Maggi Enrico, Munari Enrico, Landolina Nadine, Mariotti Francesca Romana, Azzarone Bruno, Moretta Lorenzo
Tumor Immunology Unit, Bambino Gesù Children's Hospital, IRCCS 00146 Rome, Italy.
Department of Pathology and Diagnostics, University and Hospital Trust of Verona, Verona 37126, Italy.
Immunol Lett. 2024 Dec;270:106942. doi: 10.1016/j.imlet.2024.106942. Epub 2024 Oct 31.
T cells are the main effectors involved in anti-tumor immunity, mediating most of the adaptive response towards cancer. After priming in lymph nodes, tumor antigens-specific naïve T lymphocytes proliferate and differentiate into effector CD4+ and CD8+ T cells that migrate from periphery into tumor sites aiming to eliminate cancer cells. Then while most effector T cells die, a small fraction persists and recirculates as long-lived memory T cells which generate enhanced immune responses when re-encountering the same antigen. A number of T (and non-T) cell subsets, stably resides in non-lymphoid peripheral tissues and may provide rapid immune response independently of T cells recruited from blood, against the reemergence of cancer cells. When tumor grows, however, tumor cells have evaded immune surveillance of effector cells (NK and CTL cells) which are exhausted, thus favoring the local expansion of T (and non-T) regulatory cells. In this review, the current knowledge of features of T cells present in the tumor microenvironment (TME) of solid adult and pediatric tumors, the mechanisms upregulating immune-checkpoint molecules and transcriptional and epigenetic landscapes leading to dysfunction and exhaustion of T effector cells are reviewed. The interaction of T cells with cancer- or TME non-neoplastic cells and their secreted molecules shape the T cell profile compromising the intrinsic plasticity of T cells and, therefore, favoring immune evasion. In this phase regulatory T cells contribute to maintain a high immunosuppressive TME thus facilitating tumor cell proliferation and metastatic spread. Despite the advancements of cancer immunotherapy, many tumors are unresponsive to immune checkpoint inhibitors, or therapeutical vaccines or CAR T cell-based adoptive therapy: some novel strategies to improve these T cell-based treatments are lastly proposed.
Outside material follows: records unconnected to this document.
Organism: Solanum lycopersicum
Source: MapMan bin assignment (PLAZA 5.0)

Protein factor (1):
- LOC101248760 (U2 small nuclear ribonucleoprotein A')

Protein (1):
Solyc03g025280.4

U2AF auxiliary factor heterodimer (5):
- LOC101245917 (splicing factor U2af small subunit B)
- LOC101251944 (splicing factor U2af large subunit A)
- LOC101263485 (splicing factor U2af large subunit B)
- LOC101263952 (splicing factor U2af small subunit B)
- LOC101266099 (splicing factor U2af large subunit B)

Protein factor (1):
- Solyc06g082360.4

Factor 3A complex (4):
- LOC101246043 (probable splicing factor 3A subunit 1)
- LOC101250651 (probable splicing factor 3A subunit 1)
- LOC101254575 (splicing factor SF3a60 homolog)
- LOC101255621 (uncharacterized LOC101255621)

Factor 3B complex (7):
- LOC101244858 (uncharacterized protein At4g14342-like)
- LOC101244943 (uncharacterized LOC101244943)
- LOC101264481 (uncharacterized LOC101264481)
- LOC101266504 (spliceosome-associated protein 130 A)
- LOC101267636 (RNA recognition motif (RRM) domain-containg protein)
- Solyc03g006520.3
- Solyc08g069080.4

Factor (1):
LOC101247104

Factor (1):
LOC101256129

Factor (2):
LOC101260826 LOC101262382

Factor (1):
- LOC101263271 (DNA-damage-repair/toleration protein DRT111, chloroplastic)

Factor (1):
- Solyc03g093350.4

MapMan bin: RNA processing > pre-mRNA splicing > U2-type-intron-specific major spliceosome > U2 small nuclear ribonucleoprotein particle (snRNP)
Identifier: 16.2.1.2
Parent terms: is a RNA processing > pre-mRNA splicing > U2-type-intron-specific major spliceosome
Child terms with annotated genes: RNA processing > pre-mRNA splicing > U2-type-intron-specific major spliceosome > U2 small nuclear ribonucleoprotein particle (snRNP) > protein factor (U2A) (1); RNA processing > pre-mRNA splicing > U2-type-intron-specific major spliceosome > U2 small nuclear ribonucleoprotein particle (snRNP) > snRNP-associated protein (SR140) (1); RNA processing > pre-mRNA splicing > U2-type-intron-specific major spliceosome > U2 small nuclear ribonucleoprotein particle (snRNP) > U2AF pre-RNA splicing auxiliary factor heterodimer (5); RNA processing > pre-mRNA splicing > U2-type-intron-specific major spliceosome > U2 small nuclear ribonucleoprotein particle (snRNP) > protein factor (U2B) (1); RNA processing > pre-mRNA splicing > U2-type-intron-specific major spliceosome > U2 small nuclear ribonucleoprotein particle (snRNP) > splicing factor 3A complex (4); RNA processing > pre-mRNA splicing > U2-type-intron-specific major spliceosome > U2 small nuclear ribonucleoprotein particle (snRNP) > splicing factor 3B complex (7); RNA processing > pre-mRNA splicing > U2-type-intron-specific major spliceosome > U2 small nuclear ribonucleoprotein particle (snRNP) > pre-mRNA splicing factor (PHF5) (1); RNA processing > pre-mRNA splicing > U2-type-intron-specific major spliceosome > U2 small nuclear ribonucleoprotein particle (snRNP) > pre-mRNA splicing factor (SPF30) (1); RNA processing > pre-mRNA splicing > U2-type-intron-specific major spliceosome > U2 small nuclear ribonucleoprotein particle (snRNP) > pre-mRNA splicing factor (SPF31) (2); RNA processing > pre-mRNA splicing > U2-type-intron-specific major spliceosome > U2 small nuclear ribonucleoprotein particle (snRNP) > pre-mRNA splicing factor (SFPS/DRT111) (1); RNA processing > pre-mRNA splicing > U2-type-intron-specific major spliceosome > U2 small nuclear ribonucleoprotein particle (snRNP) > pre-mRNA splicing factor (SF1) (1)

T细胞是参与抗肿瘤免疫的主要效应细胞,介导了大部分针对癌症的适应性反应。在淋巴结中致敏后,肿瘤抗原特异性的初始T淋巴细胞增殖并分化为效应性CD4+和CD8+ T细胞,这些细胞从外周迁移到肿瘤部位以清除癌细胞。然后,虽然大多数效应T细胞死亡,但一小部分会持续存在并作为长寿记忆T细胞再循环,当再次遇到相同抗原时会产生增强的免疫反应。许多T(和非T)细胞亚群稳定地存在于非淋巴外周组织中,并且可能独立于从血液中募集的T细胞提供快速免疫反应,以对抗癌细胞的再次出现。然而,当肿瘤生长时,肿瘤细胞逃避了已耗竭的效应细胞(NK和CTL细胞)的免疫监视,从而有利于T(和非T)调节细胞的局部扩张。在这篇综述中,回顾了目前关于实体成人和儿童肿瘤的肿瘤微环境(TME)中存在的T细胞特征、上调免疫检查点分子的机制以及导致T效应细胞功能障碍和耗竭的转录和表观遗传格局的知识。T细胞与癌症或TME非肿瘤细胞及其分泌分子的相互作用塑造了T细胞谱,损害了T细胞的内在可塑性,因此有利于免疫逃逸。在这个阶段,调节性T细胞有助于维持高度免疫抑制的TME,从而促进肿瘤细胞增殖和转移扩散。尽管癌症免疫疗法取得了进展,但许多肿瘤对免疫检查点抑制剂、治疗性疫苗或基于CAR T细胞的过继性疗法无反应:最后提出了一些改进这些基于T细胞治疗的新策略。